Orang bercaping itu duduk di sebelah depan perahu. Kedua matanya memandang lurus-lurus ke muka. Sesekali tangan kanannya meraba sebilah keris yang terselip di pinggang, tersembunyi di balik pakaian hitamnya. Orang kedua adalah pemuda berbadan kekar. Pakaiannya lecek dan basah oleh keringat. Sehelai kain putih terikat di keningnya. Rambutnya yang panjang tidak disanggul di atas kepala, tapi dibiarkan terlepas menjela pundak.

"Gandita, aku sudah dapat melihat pohon cempedak miring di tepi kali di ujung sana," berkata lelaki yang lebih tua.

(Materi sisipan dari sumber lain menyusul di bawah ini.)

Paper: PMC8818591
Gene lists read by software from the paper's tables and supplementary files (Rummagene). Names were converted to human gene symbols, whatever the organism studied; row order is not kept.

Column: JCSM-13-743-s011.xlsx-314_upregulated_genes-27_human_cancer_types
Caption: one type of cancer. This resulted in 314 up‐regulated and 173 down‐regulated genes ( **File S3**)  File S3. List of genes coding for secreted proteins that are differentially expressed in C/EBPβ‐overexpressing myoblasts and in human cancers. Lists of 314 upregulated and 173 downregulated genes in C/EBPβ‐overexpressing myoblasts (with ≥2‐fold change and p.adj ≤ 0.05) and in at least 1 type of human cancer from the Nielson group.54  Click here for additional data file
Genes (314): ABAT, ACOT1, ACP3, ACP5, ACTA2, ADAM12, ADAM23, ADAMTS12, ADAMTS15, ADAMTS16, ADAMTS2, ADAMTS3, ADAMTS5, ADAMTS9, ADAMTSL3, ADAMTSL4, ADGRL2, ADM, AEBP1, AGAP2, AGT, AK4, ALDH1A3, ALKAL1, ALPL, ANGPT4, ANGPTL7, AOC3, APBB1IP, APLP1, APOC1, ARHGEF6, ASPN, ASS1, BAMBI, BCL3, BGN, BICC1, BMP4, BPIFB1, BPIFC, BRINP3, C1QTNF1, C1RL, C3, CACNA1A, CACNA1D, CACNA1G, CAMP, CASP1, CASP14, CASP4, CAV1, CCDC88B, CCK, CCL2, CCL7, CCN2, CCN5, CD74, CD93, CDH11, CDH17, CDH6, CELSR1, CEMIP, CFAP100, CFAP46, CFH, CGREF1, CHST12, CILP, CLCA2, CLU, CNN1, CNRIP1, CNTN1, COL10A1, COL11A1, COL11A2, COL12A1, COL1A1, COL1A2, COL24A1, COL25A1, COL3A1, COL5A1, COL5A2, COL6A1, COL6A2, COLEC12, CPA6, CPM, CRISPLD2, CRLF1, CROCC2, CSF1, CSF1R, CTHRC1, CTSG, CXCL1, CXCL14, CXCL16, CXCL5, CYB5A, DKK3, DOCK10, DPEP1, DRAXIN, ECM2, EFEMP1, EGFR, EHD3, ELN, EMID1, EMILIN1, EMILIN2, ENAH, ENPP1, ENPP3, EPHB2, EREG, EVA1A, F3, F5, F7, FABP4, FABP7, FAM114A1, FAM161A, FAM181B, FAM20A, FAS, FAT2, FAT4, FBLN1, FBLN5, FBLN7, FGF10, FGF7, FGFR2, FIBIN, FMOD, FST, FSTL1, FZD8, GAS6, GDA, GDF6, GFPT2, GLRX, GPM6B, GPX3, GSTK1, HEPH, HGF, HMCN2, HP, HPGD, ICAM5, IGF2, IGFBP4, IGFBP7, IL15, IL17RE, IL18RAP, IL1RAP, IL1RN, IL33R, INHBA, INHBB, ISLR, ISM1, ITGA1, ITIH2, ITIH5, JAG1, KAZALD1, KCNAB2, KIF1A, KIF21B, KNG1, LAMA4, LCP1, LGALS3BP, LGALSL, LMCD1, LMOD1, LOX, LPL, LTBP2, LY6D, LYPD6B, MAPK13, MARK1, MASP1, MEGF6, MFAP2, MFAP5, MGST1, MKX, MMP13, MMP19, MMP2, MMP3, MYL9, MYLK, NAALADL2, NCF2, NETO2, NID2, NNMT, NOTUM, NPR3, NRG1, NT5E, OLFML3, OLR1, OPTC, ORM1, ORM2, OSMR, PALLD, PARP14, PCSK2, PCSK6, PDGFRL, PI15, PI16, PILRA, PLA2G2D, PLA2G5, PLB1, PLEKHA6, PLXDC2, PODNL1, PODXL2, POSTN, PRELP, PRG4, PROKR1, PSMB9, PTGES, PTN, PTPRU, PTX3, RAB32, RARRES2, RBP1, RCN3, RELT, RIGI, RNASE10, ROR1, RSPO1, RSPO2, RTL9, RTN4RL1, RTN4RL2, S100A8, SBSN, SCG2, SELENOP, SEMA3G, SEMA4A, SERPINA12, SERPINE2, SERPING1, SFRP1, SFRP2, SHROOM3, SLC16A3, SLPI, SMOC1, SMOC2, SMPDL3A, SMPDL3B, SP100, SPARC, SPARCL1, SPATS2L, SQOR, SRGN, SRPX2, ST8SIA4, STARD8, STC1, SUSD2, SVEP1, TACSTD2, TAGLN, TGFBI, TGM5, THBD, THBS1, THBS2, THSD1, THSD7A, TIAM1, TIFA, TNFAIP6, TNFRSF1B, TNFRSF21, TNS4, TPSAB1, TRHDE, UBA7, UNC5C, VEGFD, VLDLR, VWF, WDR93, WNT5B, XDH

Gandita, pemuda yang mendayung perahu, meninggikan lehernya sedikit dan memandang jauh ke muka. Memang dia pun dapat melihat pohon cempedak yang dikatakan orang itu tadi. Pohon cempedak itu tumbuh di tepi kali dalam keadaan miring. Lebih dari separuh batangnya sampai ke puncak pohon membelintang di atas Kali Brantas.

"Saya juga dapat melihatnya dari sini, Adipati," ujar Gandita. "Sebentar lagi kita akan sampai. Menurut Adipati apakah orang-orang Kediri itu akan datang?"

"Manusia bernama Adikatwang itu tidak pernah tidak menepati janji. Dia pasti datang. Kalau dia tidak datang berarti dia telah bertindak tolol. Kesempatan hanya ada satu kali. Sekali lewat jangan harap bakal muncul lagi."

Gandita mendayung, perahu meluncur perlahan. Da1am hati dia berkata, "Kalau orang-orang Kediri tidak muncul, sungguh gila jauh-jauh datang dari Madura seperti ini."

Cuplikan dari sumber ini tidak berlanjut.